**Problem**
Please copy each line of the records below that holds the word "Acetyldihydrolipoamide".
*** Data ***
Biomass and maintenance functions
- ATP + H2O -> ADP + H+ + Phosphate in the cytosol. Nucleoside-triphosphatase (ATP) (EC 3.6.4.9), encoded by WP_020393604.1 or WP_020396057.1 or WP_020396519.1 or WP_033407212.1.
- ATP + H2O -> ADP + H+ + Phosphate in the cytosol. ATP maintenance requirement (EC 3.6.1.15, 3.6.1.3, 3.6.1.5), encoded by spontaneous.

ORN transport
- ATP [cytosol] + H2O [cytosol] + Ornithine [extracellular space] -> ADP [cytosol] + H+ [cytosol] + Ornithine [cytosol] + Phosphate [cytosol]. Ornithine transport via ABC system (EC 3.6.3.21), encoded by WP_020396121.1 and WP_020396122.1 and WP_020396123.1 and WP_020396124.1.

Amino Acid Metabolism
- N2-Acetyl-L-ornithine + L-Glutamate <-> N-Acetyl-L-glutamate + Ornithine in the cytosol. Ornithine transacetylase (EC 2.3.1.35), encoded by WP_020394254.1 or WP_020394382.1.
- L-Homoserine + O-Phospho-L-serine -> O-Phospho-L-homoserine + L-Serine in the cytosol. Phosphoserine:homoserine phosphotransferase, encoded by WP_020394883.1.

Photorespiration/Glyoxylate Degredation
- H+ + Oxalate -> CO2 + Formate in the cytosol. Oxalate decarboxylase (EC 4.1.1.2), encoded by WP_020397202.1.

Gluconeogenesis
- H+ + Pyruvate + Lipoamide -> CO2 + S-Acetyldihydrolipoamide in the cytosol. Pyruvate dehydrogenase (lipoamide) (EC 1.2.4.1), encoded by WP_020396316.1.
- CoA + S-Acetyldihydrolipoamide <-> Acetyl-CoA + Dihydrolipoamide in the cytosol. Pyruvate dehydrogenase (dihydrolipoamide) reversible (EC 2.3.1.12), encoded by WP_020396317.1.

Phenylalanine metabolism
- H2 + O2 + Phenylacetyl-CoA -> 1,2-Dihydroxy-1,2-dihydrophenylacetyl-CoA in the cytosol. Phenylacetyl-CoA oxygenase/reductase, encoded by WP_020395169.1 and WP_020395170.1 and WP_020395171.1 and WP_020395172.1 and WP_020395173.1.

Respiration
- ATP + Diphosphate -> ADP + Inorganic triphosphate in the cytosol. Polyphosphate kinase, encoded by WP_020396896.1 or WP_020397055.1.
- ATP + Phosphate -> ADP + Diphosphate in the cytosol. Polyphosphate kinase, encoded by WP_020396896.1.

Vitamin B6 metabolism
- O2 + Pyridoxine -> Hydrogen peroxide + Pyridoxal in the cytosol. Pyridoxine oxidase (EC 1.4.3.5), encoded by WP_020394770.1 or WP_020394831.1.

Pyridoxine Metabolism
- 2 Hydrogen peroxide + Pyridoxamine -> 2 H2O + Ammonium + 0.5 O2 + Pyridoxal in the cytosol. Pyridoxal oxidase (EC 1.4.3.5), encoded by WP_020394770.1.

Carbon fixation
- O2 + D-Ribulose 1,5-bisphosphate -> 2-Phosphoglycolate + 3-Phospho-D-glycerate + 2 H+ in the cytosol. Ribulose-bisphosphate carboxylase (EC 4.1.1.39), no gene assigned.

Pentose and glucuronate interconversions
- H+ [extracellular space] + Ribitol [extracellular space] -> H+ [cytosol] + Ribitol [cytosol]. Ribitol transport in via proton symporter, no gene assigned.
- NAD+ + Ribitol <-> H+ + NADH + D-Ribulose in the cytosol. Ribitol dehydrogenase (EC 1.1.1.56), encoded by WP_020395668.1 or WP_020396580.1.

Alanine, aspartate and glutamate metabolism
- Pyruvate + L-Serine <-> L-Alanine + Hydroxypyruvate in the cytosol. Serine-pyruvate aminotransferase (EC 2.6.1.51), encoded by WP_020393729.1.

Oxidoreduction of electron transfer metabolites
- H+ + NADPH + Succinyl-CoA <-> CoA + NADP+ + Succinic semialdehyde in the cytosol. Succinyl-coA reductase (NADPH) (EC 1.2.1.76), encoded by WP_020396963.1.

SUCC transport
- ATP [cytosol] + H2O [cytosol] + Succinate [extracellular space] -> ADP [cytosol] + H+ [cytosol] + Phosphate [cytosol] + Succinate [cytosol]. Succinate transport via ABC system, encoded by WP_020396867.1.

Cofactor and Prosthetic Group Metabolism
- Hydrogen peroxide + Reduced thioredoxin -> 2 H2O + Oxidized thioredoxin in the cytosol. Hydrogen peroxide reductase (thioredoxin) (EC 1.11.1.16), encoded by (WP_020394234.1 and WP_020397054.1) or (WP_020395029.1 and WP_020397054.1) or (WP_020397054.1 and WP_026155017.1).

Tryptophan metabolism
- 2-Oxoglutarate + L-Tryptophan <-> L-Glutamate + Indolepyruvate in the cytosol. Tryptophan transaminase (EC 2.6.1.27), encoded by WP_020393917.1 or WP_020394531.1.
*** End of Data ***
**Reply to the exercise**
- H+ + Pyruvate + Lipoamide -> CO2 + S-Acetyldihydrolipoamide in the cytosol. Pyruvate dehydrogenase (lipoamide) (EC 1.2.4.1), encoded by WP_020396316.1.
- CoA + S-Acetyldihydrolipoamide <-> Acetyl-CoA + Dihydrolipoamide in the cytosol. Pyruvate dehydrogenase (dihydrolipoamide) reversible (EC 2.3.1.12), encoded by WP_020396317.1.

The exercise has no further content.